Exercise brief —
Please copy out all lines of the entries that contain the word "pastoris".

Listed records —
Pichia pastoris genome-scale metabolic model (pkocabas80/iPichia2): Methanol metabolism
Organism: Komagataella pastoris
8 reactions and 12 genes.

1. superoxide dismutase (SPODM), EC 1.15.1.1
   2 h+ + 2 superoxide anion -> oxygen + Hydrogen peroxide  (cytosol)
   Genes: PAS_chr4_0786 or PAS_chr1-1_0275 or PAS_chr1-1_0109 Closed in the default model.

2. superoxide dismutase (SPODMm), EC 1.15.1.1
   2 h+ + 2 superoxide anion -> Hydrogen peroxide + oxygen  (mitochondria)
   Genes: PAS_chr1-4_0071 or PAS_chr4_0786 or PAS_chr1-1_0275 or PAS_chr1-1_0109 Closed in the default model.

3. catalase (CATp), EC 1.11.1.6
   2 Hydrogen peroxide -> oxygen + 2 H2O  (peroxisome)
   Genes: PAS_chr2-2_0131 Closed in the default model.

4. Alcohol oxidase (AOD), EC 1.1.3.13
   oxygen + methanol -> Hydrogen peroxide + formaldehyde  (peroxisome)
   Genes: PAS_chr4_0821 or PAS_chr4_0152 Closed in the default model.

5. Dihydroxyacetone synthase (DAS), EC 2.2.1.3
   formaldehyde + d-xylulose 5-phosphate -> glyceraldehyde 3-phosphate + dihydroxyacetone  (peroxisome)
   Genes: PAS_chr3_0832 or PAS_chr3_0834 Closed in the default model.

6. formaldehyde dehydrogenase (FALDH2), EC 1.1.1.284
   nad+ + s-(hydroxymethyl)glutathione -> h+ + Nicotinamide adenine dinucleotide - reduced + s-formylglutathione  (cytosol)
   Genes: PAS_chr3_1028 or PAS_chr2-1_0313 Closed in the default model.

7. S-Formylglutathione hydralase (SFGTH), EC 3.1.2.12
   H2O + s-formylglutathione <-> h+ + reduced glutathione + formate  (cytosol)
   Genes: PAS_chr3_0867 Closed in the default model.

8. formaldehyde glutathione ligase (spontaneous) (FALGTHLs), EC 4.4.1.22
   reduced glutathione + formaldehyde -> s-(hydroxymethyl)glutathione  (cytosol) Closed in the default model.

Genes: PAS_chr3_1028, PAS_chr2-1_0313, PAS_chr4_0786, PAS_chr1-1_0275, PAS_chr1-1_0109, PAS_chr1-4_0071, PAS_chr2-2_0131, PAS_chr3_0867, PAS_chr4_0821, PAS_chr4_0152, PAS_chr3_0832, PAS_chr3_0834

...

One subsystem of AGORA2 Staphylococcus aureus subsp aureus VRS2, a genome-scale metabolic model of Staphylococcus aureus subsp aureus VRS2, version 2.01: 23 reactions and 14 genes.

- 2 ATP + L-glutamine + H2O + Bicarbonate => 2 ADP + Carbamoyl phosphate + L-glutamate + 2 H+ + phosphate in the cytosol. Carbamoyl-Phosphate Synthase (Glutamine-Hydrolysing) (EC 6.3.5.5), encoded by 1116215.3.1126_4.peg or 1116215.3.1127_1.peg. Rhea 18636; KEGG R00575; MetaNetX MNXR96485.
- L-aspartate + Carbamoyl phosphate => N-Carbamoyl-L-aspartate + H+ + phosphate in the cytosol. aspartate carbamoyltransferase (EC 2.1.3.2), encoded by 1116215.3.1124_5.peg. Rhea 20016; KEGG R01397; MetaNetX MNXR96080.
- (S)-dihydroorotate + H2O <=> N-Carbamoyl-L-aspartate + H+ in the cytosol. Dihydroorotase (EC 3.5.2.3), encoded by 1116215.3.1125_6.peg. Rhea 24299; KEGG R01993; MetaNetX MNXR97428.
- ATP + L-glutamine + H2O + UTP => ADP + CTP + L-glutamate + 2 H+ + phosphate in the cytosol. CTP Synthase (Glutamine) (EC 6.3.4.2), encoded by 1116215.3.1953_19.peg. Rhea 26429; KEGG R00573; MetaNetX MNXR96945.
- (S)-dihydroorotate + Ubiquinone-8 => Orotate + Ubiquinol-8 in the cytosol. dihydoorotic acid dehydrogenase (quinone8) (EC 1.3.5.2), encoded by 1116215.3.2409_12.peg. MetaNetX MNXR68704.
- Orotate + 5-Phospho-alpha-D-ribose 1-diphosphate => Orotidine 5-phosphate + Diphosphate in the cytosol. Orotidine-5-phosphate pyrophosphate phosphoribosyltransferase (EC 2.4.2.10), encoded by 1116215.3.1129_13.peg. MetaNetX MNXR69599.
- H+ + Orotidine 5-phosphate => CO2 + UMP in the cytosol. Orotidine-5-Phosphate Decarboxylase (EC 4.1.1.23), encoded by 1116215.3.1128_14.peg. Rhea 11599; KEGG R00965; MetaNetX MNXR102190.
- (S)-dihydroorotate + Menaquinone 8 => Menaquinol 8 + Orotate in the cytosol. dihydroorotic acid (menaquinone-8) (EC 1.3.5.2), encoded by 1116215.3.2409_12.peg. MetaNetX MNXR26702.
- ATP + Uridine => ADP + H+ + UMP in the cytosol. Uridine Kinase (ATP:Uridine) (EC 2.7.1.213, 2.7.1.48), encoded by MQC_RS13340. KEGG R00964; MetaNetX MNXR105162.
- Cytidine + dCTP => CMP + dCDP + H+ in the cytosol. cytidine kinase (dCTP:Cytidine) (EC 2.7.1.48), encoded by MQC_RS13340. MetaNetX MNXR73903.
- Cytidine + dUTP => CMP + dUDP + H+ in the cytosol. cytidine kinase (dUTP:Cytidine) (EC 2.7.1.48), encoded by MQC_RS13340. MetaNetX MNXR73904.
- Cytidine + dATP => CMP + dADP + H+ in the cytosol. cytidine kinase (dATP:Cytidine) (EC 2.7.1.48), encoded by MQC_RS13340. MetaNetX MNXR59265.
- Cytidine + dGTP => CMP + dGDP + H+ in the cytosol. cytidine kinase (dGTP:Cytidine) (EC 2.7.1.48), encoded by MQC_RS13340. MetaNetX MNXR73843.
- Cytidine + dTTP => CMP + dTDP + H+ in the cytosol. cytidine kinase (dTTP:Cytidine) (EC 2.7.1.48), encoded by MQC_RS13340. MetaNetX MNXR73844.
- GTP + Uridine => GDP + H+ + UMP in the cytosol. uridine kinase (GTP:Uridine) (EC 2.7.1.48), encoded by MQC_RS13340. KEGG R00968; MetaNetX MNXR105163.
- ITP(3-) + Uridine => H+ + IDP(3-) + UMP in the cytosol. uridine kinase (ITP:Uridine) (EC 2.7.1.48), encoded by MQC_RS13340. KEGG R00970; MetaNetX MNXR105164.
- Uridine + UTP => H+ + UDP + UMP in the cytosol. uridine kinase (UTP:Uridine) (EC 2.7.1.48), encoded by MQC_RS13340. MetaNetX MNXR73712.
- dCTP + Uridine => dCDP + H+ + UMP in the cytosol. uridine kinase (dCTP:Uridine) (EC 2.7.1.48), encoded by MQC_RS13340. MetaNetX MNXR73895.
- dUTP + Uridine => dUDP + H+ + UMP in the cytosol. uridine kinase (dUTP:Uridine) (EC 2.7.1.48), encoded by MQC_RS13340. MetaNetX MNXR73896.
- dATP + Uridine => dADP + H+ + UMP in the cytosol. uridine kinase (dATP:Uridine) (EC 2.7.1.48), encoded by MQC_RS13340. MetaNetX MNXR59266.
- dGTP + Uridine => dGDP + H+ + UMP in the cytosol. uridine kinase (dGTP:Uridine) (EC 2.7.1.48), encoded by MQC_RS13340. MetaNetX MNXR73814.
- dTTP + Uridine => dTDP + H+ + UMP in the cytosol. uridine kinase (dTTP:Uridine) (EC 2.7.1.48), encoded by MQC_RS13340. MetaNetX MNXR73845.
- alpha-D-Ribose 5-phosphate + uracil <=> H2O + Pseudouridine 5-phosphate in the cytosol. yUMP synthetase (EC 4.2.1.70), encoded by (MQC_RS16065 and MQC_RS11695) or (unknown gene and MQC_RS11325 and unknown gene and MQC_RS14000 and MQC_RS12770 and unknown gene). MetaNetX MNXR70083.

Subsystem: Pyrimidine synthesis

---

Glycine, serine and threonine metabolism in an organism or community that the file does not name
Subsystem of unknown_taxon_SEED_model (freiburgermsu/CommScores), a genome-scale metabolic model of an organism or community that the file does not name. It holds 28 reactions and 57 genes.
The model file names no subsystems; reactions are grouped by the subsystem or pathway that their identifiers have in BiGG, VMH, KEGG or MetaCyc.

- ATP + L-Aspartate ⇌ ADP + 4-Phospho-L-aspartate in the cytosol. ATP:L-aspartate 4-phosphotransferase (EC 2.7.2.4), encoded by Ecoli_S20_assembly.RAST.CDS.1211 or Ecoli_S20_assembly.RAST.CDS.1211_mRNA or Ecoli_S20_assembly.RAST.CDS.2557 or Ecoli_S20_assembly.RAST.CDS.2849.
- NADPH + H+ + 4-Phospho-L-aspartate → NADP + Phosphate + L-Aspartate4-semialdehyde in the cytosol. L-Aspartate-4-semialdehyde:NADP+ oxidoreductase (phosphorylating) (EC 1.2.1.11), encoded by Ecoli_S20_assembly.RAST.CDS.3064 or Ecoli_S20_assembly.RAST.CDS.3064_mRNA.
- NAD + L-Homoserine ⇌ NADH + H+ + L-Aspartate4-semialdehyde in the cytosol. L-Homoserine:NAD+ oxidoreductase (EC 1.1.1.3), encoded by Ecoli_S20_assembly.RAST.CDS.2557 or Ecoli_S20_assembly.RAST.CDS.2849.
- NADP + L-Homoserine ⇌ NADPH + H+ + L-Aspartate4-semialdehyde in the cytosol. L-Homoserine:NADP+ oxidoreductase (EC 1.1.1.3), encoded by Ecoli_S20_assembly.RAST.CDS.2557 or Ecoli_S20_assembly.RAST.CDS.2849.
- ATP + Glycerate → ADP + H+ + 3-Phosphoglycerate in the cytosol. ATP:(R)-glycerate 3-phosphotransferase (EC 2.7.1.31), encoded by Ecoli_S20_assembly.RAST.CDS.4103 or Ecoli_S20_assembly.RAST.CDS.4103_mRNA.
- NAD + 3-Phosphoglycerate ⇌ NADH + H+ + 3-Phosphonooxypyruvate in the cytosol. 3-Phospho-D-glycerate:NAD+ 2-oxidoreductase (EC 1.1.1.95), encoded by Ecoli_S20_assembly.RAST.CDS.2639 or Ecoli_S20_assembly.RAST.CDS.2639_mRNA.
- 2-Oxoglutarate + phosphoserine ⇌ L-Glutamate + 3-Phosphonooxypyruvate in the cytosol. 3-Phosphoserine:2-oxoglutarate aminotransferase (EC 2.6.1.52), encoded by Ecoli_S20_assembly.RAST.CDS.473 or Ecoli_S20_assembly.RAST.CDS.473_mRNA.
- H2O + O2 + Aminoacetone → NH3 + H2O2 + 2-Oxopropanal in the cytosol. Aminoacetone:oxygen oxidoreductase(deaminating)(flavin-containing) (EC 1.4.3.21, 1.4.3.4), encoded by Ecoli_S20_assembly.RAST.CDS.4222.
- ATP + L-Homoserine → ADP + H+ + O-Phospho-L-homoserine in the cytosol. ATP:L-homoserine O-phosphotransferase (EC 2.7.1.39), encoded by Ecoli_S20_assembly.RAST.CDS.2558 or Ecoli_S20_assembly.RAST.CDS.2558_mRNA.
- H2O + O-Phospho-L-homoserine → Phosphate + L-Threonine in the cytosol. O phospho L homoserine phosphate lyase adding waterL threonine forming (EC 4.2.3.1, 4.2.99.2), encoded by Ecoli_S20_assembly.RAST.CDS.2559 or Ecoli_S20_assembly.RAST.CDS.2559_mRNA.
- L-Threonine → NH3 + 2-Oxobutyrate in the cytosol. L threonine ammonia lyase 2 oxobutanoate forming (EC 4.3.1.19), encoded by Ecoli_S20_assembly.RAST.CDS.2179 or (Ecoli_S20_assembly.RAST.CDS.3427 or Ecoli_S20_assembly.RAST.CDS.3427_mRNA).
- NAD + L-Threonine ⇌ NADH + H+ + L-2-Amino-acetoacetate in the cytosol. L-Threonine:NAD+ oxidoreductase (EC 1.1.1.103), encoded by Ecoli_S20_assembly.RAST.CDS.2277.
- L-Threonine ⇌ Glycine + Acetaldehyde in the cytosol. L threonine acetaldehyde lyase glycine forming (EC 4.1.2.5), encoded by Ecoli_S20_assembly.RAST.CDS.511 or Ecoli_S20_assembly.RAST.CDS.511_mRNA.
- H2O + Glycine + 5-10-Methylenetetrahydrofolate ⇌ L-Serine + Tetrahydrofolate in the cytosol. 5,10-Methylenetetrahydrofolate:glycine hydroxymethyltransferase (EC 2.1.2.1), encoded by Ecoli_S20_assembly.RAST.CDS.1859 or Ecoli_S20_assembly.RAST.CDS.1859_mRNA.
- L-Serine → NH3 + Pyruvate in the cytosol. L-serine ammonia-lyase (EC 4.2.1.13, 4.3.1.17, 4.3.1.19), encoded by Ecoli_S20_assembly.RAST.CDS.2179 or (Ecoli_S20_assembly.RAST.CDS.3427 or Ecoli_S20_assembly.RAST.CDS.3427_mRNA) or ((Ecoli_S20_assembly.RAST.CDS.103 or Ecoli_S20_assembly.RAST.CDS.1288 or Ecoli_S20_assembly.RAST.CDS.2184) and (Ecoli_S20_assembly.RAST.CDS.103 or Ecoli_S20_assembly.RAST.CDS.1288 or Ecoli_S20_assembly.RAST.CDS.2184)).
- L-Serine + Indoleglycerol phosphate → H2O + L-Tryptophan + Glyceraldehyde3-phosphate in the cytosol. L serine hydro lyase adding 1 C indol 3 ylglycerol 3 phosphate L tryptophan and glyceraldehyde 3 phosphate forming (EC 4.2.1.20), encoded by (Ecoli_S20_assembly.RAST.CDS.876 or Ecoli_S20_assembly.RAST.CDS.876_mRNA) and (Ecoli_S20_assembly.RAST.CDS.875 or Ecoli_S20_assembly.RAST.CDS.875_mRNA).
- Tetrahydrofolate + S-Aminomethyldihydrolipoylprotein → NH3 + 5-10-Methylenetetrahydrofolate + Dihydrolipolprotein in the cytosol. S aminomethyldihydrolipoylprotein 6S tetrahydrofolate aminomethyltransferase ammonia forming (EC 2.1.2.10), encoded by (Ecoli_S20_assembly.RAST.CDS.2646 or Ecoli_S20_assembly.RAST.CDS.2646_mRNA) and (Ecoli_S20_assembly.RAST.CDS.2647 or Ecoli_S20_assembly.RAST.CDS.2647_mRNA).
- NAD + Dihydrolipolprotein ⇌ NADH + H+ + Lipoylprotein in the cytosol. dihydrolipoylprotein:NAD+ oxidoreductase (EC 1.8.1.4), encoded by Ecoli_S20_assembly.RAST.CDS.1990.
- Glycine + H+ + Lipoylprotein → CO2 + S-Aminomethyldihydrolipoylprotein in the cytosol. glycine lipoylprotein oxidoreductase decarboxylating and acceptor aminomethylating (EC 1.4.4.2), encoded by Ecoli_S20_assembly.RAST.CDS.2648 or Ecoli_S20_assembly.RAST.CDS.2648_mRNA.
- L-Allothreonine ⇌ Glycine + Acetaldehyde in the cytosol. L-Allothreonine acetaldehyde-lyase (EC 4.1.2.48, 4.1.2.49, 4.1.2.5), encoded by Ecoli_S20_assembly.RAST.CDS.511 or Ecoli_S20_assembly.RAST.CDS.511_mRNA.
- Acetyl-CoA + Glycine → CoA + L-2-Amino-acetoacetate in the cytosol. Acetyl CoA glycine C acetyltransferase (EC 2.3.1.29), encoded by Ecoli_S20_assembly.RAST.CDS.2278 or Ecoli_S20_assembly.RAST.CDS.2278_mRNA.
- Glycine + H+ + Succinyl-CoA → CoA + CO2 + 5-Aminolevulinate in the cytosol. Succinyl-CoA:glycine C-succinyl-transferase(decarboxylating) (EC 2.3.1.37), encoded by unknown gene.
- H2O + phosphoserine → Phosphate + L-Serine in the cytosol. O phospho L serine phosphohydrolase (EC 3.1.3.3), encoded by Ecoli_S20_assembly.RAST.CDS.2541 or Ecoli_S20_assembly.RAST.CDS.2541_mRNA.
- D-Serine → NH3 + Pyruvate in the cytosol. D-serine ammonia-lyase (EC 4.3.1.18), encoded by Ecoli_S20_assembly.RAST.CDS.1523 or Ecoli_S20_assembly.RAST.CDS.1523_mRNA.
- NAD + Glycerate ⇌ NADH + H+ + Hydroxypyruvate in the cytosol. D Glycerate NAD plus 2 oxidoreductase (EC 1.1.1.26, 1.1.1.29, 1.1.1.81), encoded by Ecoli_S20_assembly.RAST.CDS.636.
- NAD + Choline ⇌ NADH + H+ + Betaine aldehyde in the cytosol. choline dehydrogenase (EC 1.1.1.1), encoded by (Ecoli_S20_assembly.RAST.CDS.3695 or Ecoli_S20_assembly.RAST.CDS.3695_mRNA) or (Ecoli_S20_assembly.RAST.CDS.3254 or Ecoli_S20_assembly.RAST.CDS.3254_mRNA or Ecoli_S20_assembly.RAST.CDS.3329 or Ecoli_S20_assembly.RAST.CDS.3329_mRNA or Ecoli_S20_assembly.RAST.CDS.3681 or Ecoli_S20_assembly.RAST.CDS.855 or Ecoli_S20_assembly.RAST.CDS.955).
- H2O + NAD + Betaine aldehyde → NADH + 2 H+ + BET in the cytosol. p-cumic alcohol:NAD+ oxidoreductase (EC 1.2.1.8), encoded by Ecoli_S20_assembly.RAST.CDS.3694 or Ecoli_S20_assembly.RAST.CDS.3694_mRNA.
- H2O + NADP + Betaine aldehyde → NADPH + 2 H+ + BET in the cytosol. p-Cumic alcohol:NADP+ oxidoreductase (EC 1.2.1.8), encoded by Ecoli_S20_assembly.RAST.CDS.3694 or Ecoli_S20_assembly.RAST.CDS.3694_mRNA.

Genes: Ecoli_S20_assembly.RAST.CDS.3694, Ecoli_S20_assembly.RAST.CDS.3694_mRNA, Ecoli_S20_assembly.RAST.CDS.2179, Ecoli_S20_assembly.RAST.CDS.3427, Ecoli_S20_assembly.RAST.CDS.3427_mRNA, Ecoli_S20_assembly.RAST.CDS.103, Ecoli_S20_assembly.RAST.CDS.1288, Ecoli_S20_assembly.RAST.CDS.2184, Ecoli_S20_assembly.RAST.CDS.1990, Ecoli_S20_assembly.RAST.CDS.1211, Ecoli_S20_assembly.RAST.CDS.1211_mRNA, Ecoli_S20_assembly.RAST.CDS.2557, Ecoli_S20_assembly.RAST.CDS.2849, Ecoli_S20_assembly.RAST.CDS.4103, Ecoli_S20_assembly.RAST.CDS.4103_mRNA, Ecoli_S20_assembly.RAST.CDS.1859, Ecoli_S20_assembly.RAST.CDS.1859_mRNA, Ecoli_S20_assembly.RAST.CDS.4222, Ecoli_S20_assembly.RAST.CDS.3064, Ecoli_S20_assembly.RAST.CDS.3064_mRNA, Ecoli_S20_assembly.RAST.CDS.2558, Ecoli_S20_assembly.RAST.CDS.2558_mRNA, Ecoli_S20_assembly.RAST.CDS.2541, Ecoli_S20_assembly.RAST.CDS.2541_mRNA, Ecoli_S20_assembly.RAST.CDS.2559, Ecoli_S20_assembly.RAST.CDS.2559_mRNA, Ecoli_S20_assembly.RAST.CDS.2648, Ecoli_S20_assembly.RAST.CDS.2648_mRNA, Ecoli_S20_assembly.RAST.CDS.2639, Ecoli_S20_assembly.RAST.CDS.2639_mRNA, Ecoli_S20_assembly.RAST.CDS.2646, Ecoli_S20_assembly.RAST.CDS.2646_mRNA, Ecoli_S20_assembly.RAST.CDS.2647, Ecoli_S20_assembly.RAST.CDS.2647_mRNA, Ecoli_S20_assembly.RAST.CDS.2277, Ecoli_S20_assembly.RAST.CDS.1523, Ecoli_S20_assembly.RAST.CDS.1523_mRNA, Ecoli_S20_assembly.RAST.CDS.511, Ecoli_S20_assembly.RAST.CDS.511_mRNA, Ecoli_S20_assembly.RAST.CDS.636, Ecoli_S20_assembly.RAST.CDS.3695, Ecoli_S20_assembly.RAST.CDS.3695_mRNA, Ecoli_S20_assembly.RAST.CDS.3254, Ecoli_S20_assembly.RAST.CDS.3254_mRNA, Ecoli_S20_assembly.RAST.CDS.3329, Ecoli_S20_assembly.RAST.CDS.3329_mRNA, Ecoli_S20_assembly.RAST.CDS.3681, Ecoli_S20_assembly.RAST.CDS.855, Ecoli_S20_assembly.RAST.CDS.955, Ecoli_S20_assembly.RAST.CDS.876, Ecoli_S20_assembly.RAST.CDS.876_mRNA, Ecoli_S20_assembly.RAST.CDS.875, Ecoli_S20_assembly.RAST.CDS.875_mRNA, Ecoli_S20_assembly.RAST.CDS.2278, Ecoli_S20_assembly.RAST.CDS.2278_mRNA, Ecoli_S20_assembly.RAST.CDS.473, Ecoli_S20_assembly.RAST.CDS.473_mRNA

The answer —
Pichia pastoris genome-scale metabolic model (pkocabas80/iPichia2): Methanol metabolism
Organism: Komagataella pastoris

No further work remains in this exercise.